Data shown Block Start
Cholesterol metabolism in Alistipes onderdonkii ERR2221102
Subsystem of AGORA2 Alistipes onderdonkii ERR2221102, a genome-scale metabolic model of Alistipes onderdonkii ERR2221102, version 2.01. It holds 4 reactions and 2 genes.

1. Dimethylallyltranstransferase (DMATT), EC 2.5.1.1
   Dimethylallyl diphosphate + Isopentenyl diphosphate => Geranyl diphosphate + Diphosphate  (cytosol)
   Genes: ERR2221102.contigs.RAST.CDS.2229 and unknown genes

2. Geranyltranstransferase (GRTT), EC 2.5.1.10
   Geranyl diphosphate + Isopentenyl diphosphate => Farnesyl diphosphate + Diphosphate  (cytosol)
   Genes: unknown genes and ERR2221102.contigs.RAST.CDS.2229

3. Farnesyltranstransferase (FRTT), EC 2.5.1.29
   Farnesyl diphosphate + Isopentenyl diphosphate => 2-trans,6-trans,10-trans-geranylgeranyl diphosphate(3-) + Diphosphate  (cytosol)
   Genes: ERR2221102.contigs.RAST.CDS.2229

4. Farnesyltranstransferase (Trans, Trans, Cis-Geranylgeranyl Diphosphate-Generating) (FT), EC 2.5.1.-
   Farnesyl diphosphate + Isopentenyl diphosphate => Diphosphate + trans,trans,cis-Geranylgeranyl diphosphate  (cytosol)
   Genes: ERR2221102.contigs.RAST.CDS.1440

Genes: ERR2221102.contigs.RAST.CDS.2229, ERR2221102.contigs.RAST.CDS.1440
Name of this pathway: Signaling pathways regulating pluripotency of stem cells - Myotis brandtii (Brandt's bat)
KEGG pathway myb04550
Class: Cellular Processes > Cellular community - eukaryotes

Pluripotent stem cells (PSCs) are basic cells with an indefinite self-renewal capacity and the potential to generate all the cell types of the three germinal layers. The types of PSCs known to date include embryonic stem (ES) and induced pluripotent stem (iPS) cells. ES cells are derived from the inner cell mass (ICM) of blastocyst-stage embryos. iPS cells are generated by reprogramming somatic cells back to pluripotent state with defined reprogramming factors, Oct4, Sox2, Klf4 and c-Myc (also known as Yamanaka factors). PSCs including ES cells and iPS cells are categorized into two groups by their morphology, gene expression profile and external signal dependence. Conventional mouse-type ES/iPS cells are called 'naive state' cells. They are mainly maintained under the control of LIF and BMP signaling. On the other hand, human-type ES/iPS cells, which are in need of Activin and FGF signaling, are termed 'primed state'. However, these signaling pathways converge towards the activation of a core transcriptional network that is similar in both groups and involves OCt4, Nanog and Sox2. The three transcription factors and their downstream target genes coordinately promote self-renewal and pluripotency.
Data shown Block End
Problem: Please give back only the lines between the first line of the entries and the line with "Genes: unknown genes", both ends included, word for word.

Completed task:
Cholesterol metabolism in Alistipes onderdonkii ERR2221102
Subsystem of AGORA2 Alistipes onderdonkii ERR2221102, a genome-scale metabolic model of Alistipes onderdonkii ERR2221102, version 2.01. It holds 4 reactions and 2 genes.

1. Dimethylallyltranstransferase (DMATT), EC 2.5.1.1
   Dimethylallyl diphosphate + Isopentenyl diphosphate => Geranyl diphosphate + Diphosphate  (cytosol)
   Genes: ERR2221102.contigs.RAST.CDS.2229 and unknown genes

2. Geranyltranstransferase (GRTT), EC 2.5.1.10
   Geranyl diphosphate + Isopentenyl diphosphate => Farnesyl diphosphate + Diphosphate  (cytosol)
   Genes: unknown genes and ERR2221102.contigs.RAST.CDS.2229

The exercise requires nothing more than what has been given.